Перевод. Г. Шенгели
Работники (их Грез так приторно умел
 Разнежить, краскою своей воздушной тронув
 В опрятности одежд и в розовости тел,
 Что, кажется, они средь сахарных салонов
 Начнут сейчас шептать заученную лесть) —
 Вот они, грязные и грубые, как есть.
Они разделены по деревням; крестьянин
 Соседнего села — и тот для них чужой;
 Он должен быть гоним, обманут, оболванен,
 Обобран: он им враг всегдашний, роковой.
 Отечество? О нет! То выдумка пустая!
 Оно берет у них в солдаты сыновей,
 Оно для них совсем не та земля родная,
 Что их труду дарит плод глубины своей.
 Отечество! Оно неведомо равнинам.
 Порой там думают о строгом короле,
 Что в золото одет, как Шарлемань, и в длинном
 Плаще своем сидит с короной на челе;
 Порой — о пышности мечей, щитов с гербами,
 Висящих по стенам в разубранных дворцах,
 Хранимых стражею, чьи сабли — с темляками…
Вот все, что ведомо о власти там, в полях,
 Что притуплённый ум крестьян постигнуть в силах.

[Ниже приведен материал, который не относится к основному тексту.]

[Further reactions]
- 3-Methyl-2-oxobutanoic acid <=> L-Valine. L-Valine + 2-Oxoglutarate <=> 3-Methyl-2-oxobutanoic acid + L-Glutamate (R01214, EC 2.6.1.42). Catalysed by branched-chain amino acid aminotransferase: LQ771_01385.
- (S)-3-Methyl-2-oxopentanoic acid <=> L-Isoleucine. L-Isoleucine + 2-Oxoglutarate <=> (S)-3-Methyl-2-oxopentanoic acid + L-Glutamate (R02199, EC 2.6.1.42). Catalysed by branched-chain amino acid aminotransferase: LQ771_01385.
- L-Threonine => 2-Oxobutanoate. L-Threonine <=> 2-Oxobutanoate + Ammonia (R00996, EC 4.3.1.19). Catalysed by threonine dehydratase: LQ771_14375.
- L-Methionine => S-Adenosyl-L-methionine. Orthophosphate + Diphosphate + S-Adenosyl-L-methionine <=> ATP + L-Methionine + H2O (R00177, EC 2.5.1.6). Catalysed by S-adenosylmethionine synthetase: metK (LQ771_01485).
- S-Ribosyl-L-homocysteine => L-Homocysteine. S-Ribosyl-L-homocysteine <=> (S)-4,5-Dihydroxypentane-2,3-dione + L-Homocysteine (R01291, EC 4.4.1.21). Catalysed by S-ribosylhomocysteine lyase: LQ771_06980.
- N-Acetylornithine => L-Ornithine. N-Acetylornithine + H2O <=> Acetate + L-Ornithine (R00669, EC 3.5.1.16). Catalysed by acetylornithine deacetylase: LQ771_08915.
- L-Arginine => L-Ornithine + Urea. L-Arginine + H2O <=> L-Ornithine + Urea (R00551, EC 3.5.3.1). Catalysed by arginase: rocF (LQ771_12470).
- D-Fructose 6-phosphate <=> D-Fructose 1,6-bisphosphate. ATP + D-Fructose 6-phosphate <=> ADP + D-Fructose 1,6-bisphosphate (R00756, EC 2.7.1.11). Catalysed by ATP-dependent phosphofructokinase / diphosphate-dependent phosphofructokinase: LQ771_13050.
- D-Fructose 1,6-bisphosphate <=> D-Glyceraldehyde 3-phosphate. D-Fructose 1,6-bisphosphate <=> Glycerone phosphate + D-Glyceraldehyde 3-phosphate (R01068, EC 4.1.2.13). Catalysed by fructose-bisphosphate aldolase, class I: LQ771_12230.
- (S)-1-Pyrroline-5-carboxylate => L-Proline. L-Proline + NADP+ <=> (S)-1-Pyrroline-5-carboxylate + NADPH + H+ (R01251, EC 1.5.1.2). Catalysed by pyrroline-5-carboxylate reductase: proC (LQ771_03540).
- 3-(4-Hydroxyphenyl)pyruvate => L-Tyrosine. L-Tyrosine + 2-Oxoglutarate <=> 3-(4-Hydroxyphenyl)pyruvate + L-Glutamate (R00734, EC 2.6.1.1, 2.6.1.57, 2.6.1.9). Catalysed by aspartate aminotransferase: LQ771_09515; histidinol-phosphate aminotransferase: hisC; aromatic-amino-acid transaminase: LQ771_15885.
- Prephenate => L-Arogenate. Oxaloacetate + L-Arogenate <=> L-Aspartate + Prephenate (R01731, EC 2.6.1.57). Catalysed by aromatic-amino-acid transaminase: LQ771_15885.
- L-Arogenate => L-Phenylalanine. L-Arogenate <=> L-Phenylalanine + H2O + CO2 (R00691, EC 4.2.1.51). Catalysed by chorismate mutase / prephenate dehydratase: pheA.
- O-Acetyl-L-serine + Hydrogen sulfide => L-Cysteine. O-Acetyl-L-serine + Hydrogen sulfide <=> L-Cysteine + Acetate (R00897, EC 2.5.1.47). Catalysed by cysteine synthase: LQ771_06310, cysK (LQ771_08505).
- D-Ribose 5-phosphate => 5-Phospho-alpha-D-ribose 1-diphosphate. ATP + D-Ribose 5-phosphate <=> AMP + 5-Phospho-alpha-D-ribose 1-diphosphate (R01049, EC 2.7.6.1). Catalysed by ribose-phosphate pyrophosphokinase: LQ771_03075, LQ771_07165.
- L-Aspartate <=> Oxaloacetate. L-Aspartate + 2-Oxoglutarate <=> Oxaloacetate + L-Glutamate (R00355, EC 2.6.1.1). Catalysed by aspartate aminotransferase: LQ771_09515.
- L-Aspartate => L-Asparagine. ATP + L-Aspartate + L-Glutamine + H2O <=> AMP + Diphosphate + L-Asparagine + L-Glutamate (R00578, EC 6.3.5.4). Catalysed by asparagine synthase (glutamine-hydrolysing): asnB (LQ771_07550).
- L-Glutamate => L-Glutamine. ATP + L-Glutamate + Ammonia <=> ADP + Orthophosphate + L-Glutamine (R00253, EC 6.3.1.2). Catalysed by glutamine synthetase: glnA (LQ771_14730).
- L-Threonine <=> Glycine. L-Threonine <=> Glycine + Acetaldehyde (R00751, EC 4.1.2.48). Catalysed by threonine aldolase: ltaE (LQ771_02160).
- Glycine <=> L-Serine. 5,10-Methylenetetrahydrofolate + Glycine + H2O <=> Tetrahydrofolate + L-Serine (R00945, EC 2.1.2.1). Catalysed by glycine hydroxymethyltransferase: LQ771_11660.
- L-Serine => Pyruvate. L-Serine <=> Pyruvate + Ammonia (R00220, EC 4.3.1.17, 4.3.1.19). Catalysed by L-serine dehydratase: LQ771_11845; threonine dehydratase: LQ771_14375.
- 2-Oxoglutarate <=> L-Glutamate. L-Alanine + 2-Oxoglutarate <=> Pyruvate + L-Glutamate (R00258, EC 2.6.1.2). Catalysed by alanine-synthesizing transaminase: LQ771_00390.
- (S)-1-Pyrroline-5-carboxylate => L-Proline. L-Proline + NAD+ <=> (S)-1-Pyrroline-5-carboxylate + NADH + H+ (R01248, EC 1.5.1.2). Catalysed by pyrroline-5-carboxylate reductase: proC.
- O-Phospho-L-serine => L-Cysteine. O-Phospho-L-serine + Hydrogen sulfide <=> L-Cysteine + Orthophosphate (R07274, EC 2.5.1.47). Catalysed by cysteine synthase: LQ771_06310, cysK.
- L-Phenylalanine => L-Tyrosine. Tetrahydrobiopterin + L-Phenylalanine + Oxygen <=> Dihydrobiopterin + L-Tyrosine + H2O (R01795, EC 1.14.16.1). Catalysed by phenylalanine-4-hydroxylase: phhA (LQ771_14840).
- L-Histidinol => L-Histidine. L-Histidinol + 2 NAD+ + H2O <=> L-Histidine + 2 NADH + 2 H+ (R01158, EC 1.1.1.23). Catalysed by histidinol dehydrogenase: hisD.
- L-Leucine <=> 4-Methyl-2-oxopentanoate. L-Leucine + 2-Oxoglutarate <=> 4-Methyl-2-oxopentanoate + L-Glutamate (R01090, EC 2.6.1.42). Catalysed by branched-chain amino acid aminotransferase: LQ771_01385.

[Modules complete in this genome]
- Shikimate pathway, phosphoenolpyruvate + erythrose-4P => chorismate (M00022)
- Tryptophan biosynthesis, chorismate => tryptophan (M00023)
- Phenylalanine biosynthesis, chorismate => phenylpyruvate => phenylalanine (M00024)
- Histidine biosynthesis, PRPP => histidine (M00026)
- Ornithine biosynthesis, glutamate => ornithine (M00028)
- Cysteine biosynthesis, homocysteine + serine => cysteine (M00338)
- Citrate cycle, first carbon oxidation, oxaloacetate => 2-oxoglutarate (M00010)
- Glycolysis, core module involving three-carbon compounds (M00002)
- PRPP biosynthesis, ribose-5P => PRPP (M00005)
- Pentose phosphate pathway, non-oxidative phase, fructose-6P => ribose-5P (M00007)
- Lysine biosynthesis, succinyl-DAP pathway, aspartate => lysine (M00016)
- Threonine biosynthesis, aspartate => homoserine => threonine (M00018)
- Arginine biosynthesis, glutamate => acetylcitrulline => arginine (M00845)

 Они бы в сапогах сквозь долг, свободу, честь
 Шагали напролом, — но страх окостенил их.
 И можно мудрость их в календаре прочесть.
 А если города на них низвергнут пламя —
 Свет революции, — их проницает страх,
 И все останутся они средь гроз рабами,
 Чтобы, восстав, не быть поверженными в прах,
1
Направо, вдоль дорог, избитых колеями,
 С хлевами спереди и лугом позади,
 Присели хижины с омшенными стенами,
 Что зимний ветер бьет и бороздят дожди.
 То фермы их. А там — старинной церкви башня,
 Зеленой плесенью испятнанная вкруг;
 И дальше, где навоз впивает жадно пашня,
 Где яростно прошел ее разъявший плуг,—
 Землица их. И жизнь простерлась, безотрадна,
 Меж трех свидетелей их грубости тупой,
 Что захватили в плен и держат в луже смрадной
 Их напряженный труд, безвестный и немой.
2
Они безумствуют, поля обсеменяя,
 Под градом мартовским, что спины им сечет.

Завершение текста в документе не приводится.